El establecimiento político y sus medios de conformación afines convierten en espectáculo cotidiano sus cambalaches y corrupciones, sus rencillas partidistas y éxtasis futboleros, amén de las idolatrías identitarias que Lluís Foix denomina El Tema, espejismo que exalta la decisión de una presunta comunidad homogénea cuando la heterogénea sociedad menos decide y cuenta. Y, mientras tan amenos entremeses colman el escenario, la obra principal sigue consumándose entre bastidores y dando la razón a Marx, mal que les pese a demasiados: el sistema económico, político, cultural y moral que llamamos “capitalismo” produce sistémica desigualdad, desempleo y pobreza; especula a costa de pobres y parados para bajar los salarios de quienes se desviven por conservar su empleo, es decir, para reducir su valor de cambio de mercancías; y aprovecha las crisis económicas que propicia, como ocurre con la colosal que sufrimos, para desmantelar las conquistas de las clases subalternas, amedrentadas mediante shocks alevosamente orquestados.
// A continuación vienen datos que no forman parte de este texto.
Bacteriochlorophyllide a <=> Geranylgeranyl bacteriochlorophyllide a. Geranylgeranyl diphosphate + Bacteriochlorophyllide a <=> Geranylgeranyl bacteriochlorophyllide a + Diphosphate (R11514, EC 2.5.1.133). Catalysed by chlorophyll/bacteriochlorophyll a synthase: 122088009.
Divinyl chlorophyllide a <=> Divinylprotochlorophyllide. Divinyl chlorophyllide a + NADP+ <=> Divinylprotochlorophyllide + NADPH + H+ (R06286, EC 1.3.1.33). Catalysed by protochlorophyllide reductase: 122074747.
(-)-Epiafzelechin <=> Pelargonidin. (-)-Epiafzelechin + 2 NADP+ <=> Pelargonidin + 2 NADPH + H+ (R06541, EC 1.3.1.77). Catalysed by anthocyanidin reductase: 122062392, 122091471.
(-)-Epicatechin <=> Cyanidin. (-)-Epicatechin + 2 NADP+ <=> Cyanidin + 2 NADPH + H+ (R06542, EC 1.3.1.77). Catalysed by anthocyanidin reductase: 122062392, 122091471.
Leucocyanidin <=> Taxifolin. Leucocyanidin + NADP+ <=> Taxifolin + NADPH + H+ (R03636, EC 1.1.1.219). Catalysed by bifunctional dihydroflavonol 4-reductase/flavanone 4-reductase: 122070773, 122070775, 122075392, 122076687, 122086119, 122086459, 122094122.
Leucocyanidin <=> (+)-Catechin. Leucocyanidin + NADPH + H+ <=> (+)-Catechin + NADP+ + H2O (R06532, EC 1.17.1.3). Catalysed by leucoanthocyanidin reductase: 122080354, 122084111.
Cyanidin <=> Cyanidin 3-O-glucoside. Cyanidin + UDP-glucose <=> Cyanidin 3-O-glucoside + UDP (R06535, EC 2.4.1.115). Catalysed by anthocyanidin 3-O-glucosyltransferase: 122060248, 122066715, 122086308.
(-)-Epigallocatechin <=> Delphinidin. (-)-Epigallocatechin + 2 NADP+ <=> Delphinidin + 2 NADPH + H+ (R06543, EC 1.3.1.77). Catalysed by anthocyanidin reductase: 122062392, 122091471.
Leucodelphinidin <=> Dihydromyricetin. Leucodelphinidin + NADP+ <=> Dihydromyricetin + NADPH + H+ (R05038, EC 1.1.1.219). Catalysed by bifunctional dihydroflavonol 4-reductase/flavanone 4-reductase: 122070773, 122070775, 122075392, 122076687, 122086119, 122086459, 122094122.
Leucodelphinidin <=> (+)-Gallocatechin. Leucodelphinidin + NADPH + H+ <=> (+)-Gallocatechin + NADP+ + H2O (R06533, EC 1.17.1.3). Catalysed by leucoanthocyanidin reductase: 122080354, 122084111.
Delphinidin <=> Delphinidin 3-O-glucoside. Delphinidin + UDP-glucose <=> Delphinidin 3-O-glucoside + UDP (R06536, EC 2.4.1.115). Catalysed by anthocyanidin 3-O-glucosyltransferase: 122060248, 122066715, 122086308.
Lathosterol <=> 7-Dehydrocholesterol. Lathosterol + 2 Ferrocytochrome b5 + Oxygen + 2 H+ <=> 7-Dehydrocholesterol + 2 Ferricytochrome b5 + 2 H2O (R07215, EC 1.14.19.20). Catalysed by Delta7-sterol 5-desaturase: 122078514, 122082807.
1,7-Dimethylxanthine <=> 1,7-Dimethyluric acid. 1,7-Dimethylxanthine + Oxygen + H2O <=> 1,7-Dimethyluric acid + Hydrogen peroxide (R07977, EC 1.17.3.2). Catalysed by xanthine dehydrogenase/oxidase: 122070457, 122070465, 122071657.
Primary fluorescent chlorophyll catabolite <=> Red chlorophyll catabolite. Primary fluorescent chlorophyll catabolite + 2 Oxidized ferredoxin <=> Red chlorophyll catabolite + 2 Reduced ferredoxin + 2 H+ (R09032, EC 1.3.7.12). Catalysed by red chlorophyll catabolite reductase: 122069185.
Long-chain aldehyde <=> Alkane. Long-chain aldehyde <=> Alkane + CO (R09466, EC 4.1.99.5). Catalysed by aldehyde decarbonylase: 122077770, 122078828, 122079509, 122079802, 122079803.
(2E,6E)-Farnesol <=> trans,trans-Farnesyl phosphate. (2E,6E)-Farnesol + CTP <=> trans,trans-Farnesyl phosphate + CDP (R09849, EC 2.7.1.216). Catalysed by farnesol kinase: 122089913.
(+)-Secoisolariciresinol <=> (-)-Lariciresinol. (+)-Secoisolariciresinol + NADP+ <=> (-)-Lariciresinol + NADPH + H+ (R10228, EC 1.23.1.4). Catalysed by pinoresinol/lariciresinol reductase: 122060488, 122062137, 122086245, 122086283, 122087666.
(-)-Lariciresinol <=> (-)-Pinoresinol. (-)-Lariciresinol + NADP+ <=> (-)-Pinoresinol + NADPH + H+ (R10227, EC 1.23.1.3). Catalysed by pinoresinol/lariciresinol reductase: 122060488, 122062137, 122086245, 122086283, 122087666.
(2E,6E)-Farnesol <=> 2-trans,6-trans-Farnesal. (2E,6E)-Farnesol + NAD+ <=> 2-trans,6-trans-Farnesal + NADH + H+ (R10412, EC 1.1.1.354). Catalysed by NAD+-dependent farnesol dehydrogenase: 122070219.
Very-long-chain (3R)-3-hydroxyacyl-CoA <=> Very-long-chain 3-oxoacyl-CoA. Very-long-chain (3R)-3-hydroxyacyl-CoA + NADP+ <=> Very-long-chain 3-oxoacyl-CoA + NADPH + H+ (R10826, EC 1.1.1.330). Catalysed by 17beta-estradiol 17-dehydrogenase / very-long-chain 3-oxoacyl-CoA reductase: 122072005, 122075105, 122075698, 122077272.
Very-long-chain (3R)-3-hydroxyacyl-CoA <=> Very-long-chain trans-2,3-dehydroacyl-CoA. Very-long-chain (3R)-3-hydroxyacyl-CoA <=> Very-long-chain trans-2,3-dehydroacyl-CoA + H2O (R10827, EC 4.2.1.134). Catalysed by very-long-chain (3R)-3-hydroxyacyl-CoA dehydratase: 122075130, 122075436.
Very-long-chain trans-2,3-dehydroacyl-CoA <=> Very-long-chain acyl-CoA. Very-long-chain acyl-CoA + NADP+ <=> Very-long-chain trans-2,3-dehydroacyl-CoA + NADPH + H+ (R10828, EC 1.3.1.93). Catalysed by very-long-chain enoyl-CoA reductase: 122077021.
Bacteriochlorophyll a <=> Geranylgeranyl bacteriochlorophyllide a. Bacteriochlorophyll a + 3 NADP+ <=> Geranylgeranyl bacteriochlorophyllide a + 3 NADPH + 3 H+ (R11226, EC 1.3.1.111). Catalysed by geranylgeranyl diphosphate/geranylgeranyl-bacteriochlorophyllide a reductase: 122076893.
De Novo Triacylglycerol Biosynthesis TG(21:0/i-21:0/i-24:0) (SMP0102444, PW103484)

Organism: Mus musculus
Category: Metabolic

Description:
A triglyceride (TG, triacylglycerol, TAG, or triacylglyceride) is an ester derived from glycerol and three fatty acids. Triglycerides are the main constituents of body fat in humans and other animals, as well as vegetable fat. They are also present in the blood to enable the bidirectional transference of adipose fat and blood glucose from the liver, and are a major component of human skin oils (Wikipedia). De novo biosynthesis of triglycerides is also known as the phosphatidic acid pathway, and it is mainly associated with the liver and adipose tissue. All membrane-localized enzymes are coloured dark green in the image. First, dihydroxyacetone phosphate (or glycerone phosphate) from glycolysis is used by the cytosolic enzyme glycerol-3-phosphate dehydrogenase [NAD(+)] to synthesize sn-glycerol 3-phosphate. Second, the mitochondrial outer membrane enzyme glycerol-3-phosphate acyltransferase esterifies an acyl-group to the sn-1 position of sn-glycerol 3-phosphate to form 1-acyl-sn-glycerol 3-phosphate (lysophosphatidic acid or LPA). The next three steps are localized to the endoplasmic reticulum membrane. The enzyme 1-acyl-sn-glycerol-3-phosphate acyltransferase converts LPA into phosphatidic acid (1,2-diacyl-sn-glycerol 3-phosphate) by esterifying an acyl-group to the sn-2 position of the glycerol backbone. Next, magnesium-dependent phosphatidate phosphatase catalyzes the conversion of phosphatidic acid into diacylglycerol. Last, the enzyme diacylglycerol O-acyltransferase synthesizes triacylglycerol from diacylglycerol and a fatty acyl-CoA.

Reactions:
1. NADH + Dihydroxyacetone phosphate + Hydrogen Ion => NAD + Glycerol 3-phosphate; catalyst: Glycerol-3-phosphate dehydrogenase [NAD(+)], cytoplasmic (Gpd1)
2. Heneicosanoyl-CoA + Glycerol 3-phosphate => Coenzyme A + LPA(21:0/0:0); catalyst: Glycerol-3-phosphate acyltransferase 1, mitochondrial (Gpam)
3. Transport: LPA(21:0/0:0) [Mitochondrial Outer Membrane] => LPA(21:0/0:0) [Endoplasmic Reticulum Membrane]
4. Isoheneicosanoyl-CoA + LPA(21:0/0:0) => Coenzyme A + PA(21:0/i-21:0); catalyst: 1-acyl-sn-glycerol-3-phosphate acyltransferase beta (Agpat2)
5. PA(21:0/i-21:0) + Water => DG(21:0/i-21:0/0:0) + Phosphate; catalyst: Phosphatidate phosphatase LPIN1 (Lpin1)
6. Isotetracosanoyl-CoA + DG(21:0/i-21:0/0:0) => Coenzyme A + TG(21:0/i-21:0/i-24:0); catalyst: Diacylglycerol O-acyltransferase 1 (Dgat1)

Linked pathways:
Glycolysis via Dihydroxyacetone phosphate

Proteins:
Diacylglycerol O-acyltransferase 1 (Dgat1, Q9Z2A7); Glycerol-3-phosphate acyltransferase 1, mitochondrial (Gpam, Q61586); Phosphatidate phosphatase LPIN1 (Lpin1, Q91ZP3); 1-acyl-sn-glycerol-3-phosphate acyltransferase beta (Agpat2, Q8K3K7); Glycerol-3-phosphate dehydrogenase [NAD(+)], cytoplasmic (Gpd1, P13707)

Metabolites:
Coenzyme A; DG(21:0/i-21:0/0:0); Dihydroxyacetone phosphate; Glycerol 3-phosphate; Heneicosanoyl-CoA; Hydrogen Ion; Isoheneicosanoyl-CoA; Isotetracosanoyl-CoA; LPA(21:0/0:0); NAD; NADH; PA(21:0/i-21:0); Phosphate; TG(21:0/i-21:0/i-24:0); Water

Además de imponer tan abrumador dominio, la égida neoliberal se ha adueñado del campo ideológico, hasta el punto de estigmatizar a los pobres y miserables que fomenta. Es la “demonización de la clase obrera” denunciada por Owen Jones en su libro Chavs, de subtítulo homónimo. Es, en suma, la apoteosis de una globalización darwinista que, según Robert Castel, degrada las garantías del empleo, víctimas de la feroz desregulación que está acabando con los acuerdos que atenuaban las diferencias sociales; acentúa el “individualismo negativo” y la hostilidad entre clases, colectivos y estamentos; y genera, por último, un expansivo contingente de “inútiles-normales”, sujetos que la ortodoxia tilda de marginales de imposible integración, una vez consolidan su desplome.
Hoy sabemos que la mutación en curso ha enriquecido a una minoría impune e inmune de la población, ha empobrecido notablemente al sector todavía superviviente de las clases medias y, sobre todo, ha desgajado de éstas a una vasta porción de ciudadanos que anteayer se soñaban prósperos, a lomos de la ficción financiera, y hoy se debaten entre la menesterosidad y la miseria.  La tasa de paro lleva camino de alcanzar al 28% de la población española, la capacidad de respuesta de los diversos sistemas de protección social está al límite, y el riesgo de caer en la pobreza acecha al 30% de los ciudadanos. Según la Cruz Roja, el 41% de ellos tiene deudas por impago del alquiler o la hipoteca, el 48% se halla en riesgo de perder su vivienda y, por si fuera poco, el 16% ni siquiera vive ya en la que fue “suya” y lo hace ahora con parientes o amigos, cuando no ocupando viviendas ajenas.  Tan amenazadora resulta semejante exclusión que las patronales acaban de pedir al Estado un ingreso mínimo garantizado que la mitigue, demanda que hasta la fecha sólo habían formulado partidos, sindicatos y entidades de izquierdas.
         Consciente de las calamidades que aquejan a los inmigrantes africanos que arriesgan –y a veces pierden– sus vidas con tal de alcanzar las costas de la isla de Lampedusa, el papa Francisco los visitó hace poco para mostrarles su solidaridad y lanzar una advertencia sobre la catástrofe humana que encarnan. “Hemos caído en la globalización de la indiferencia”, advirtió en su alocución, sin duda consciente de que esa lacra –que al cabo desemboca en la invisibilidad– es una de las mayores humillaciones que cualquier persona puede sufrir: no sólo la negación de su rostro, identidad y derechos, sino la de la humanidad entendida como fraternidad entre iguales.   

         Esa globalización de la indiferencia alimenta una atmósfera tóxica que hoy se respira en todos los ámbitos sociales, de la política a la religión, de la educación a la sanidad, de la economía a las costumbres. Y es una de las más alarmantes expresiones del proceso de mundialización, basado en la reducción de las diversas facetas que integran lo humano al economicismo crudo –no a la economía entendida como recto gobierno del hábitat de todos, naturaleza incluida.  “El hombre es un lobo para el hombre”: el célebre dictum de Hobbes campa por sus respetos, y apenas topa con traba alguna.  En nuestra época, los Estados y sus Gobiernos administran los intereses de la constelación transnacional de poder, cómplices de un sistema mundial que ya no cabe describir como totalitario, al viejo estilo, sino como totalista, porque tiende a subsumir la pluralidad humana en un patrón único de acción y discurso. Quebrado el espinazo de las izquierdas –cuyas desertada misión sobrevive en la loable labor que realizan las entidades integradas en el llamado Tercer Sector, ni que sea a duras penas–, los antaño pujantes movimientos sociales se han disuelto en un narcisismo de doble rostro: de un lado, el narcisismo individualista, humus del posmodernismo; y de otro, un narcisismo identitario basado en la exaltación de las diferencias menudas, al decir de un Freud consternado por la implosiva fragmentación de Europa. Metódicamente generada por el desaforado capitalismo, la nueva pobreza resume la quiebra económica, política y moral en curso. Y permite advertir, a tenor de las respuestas y silencios que suscita, cuál es la índole de las disputas –y de El Tema– que hoy electrizan a las multidudes y a sus portavoces.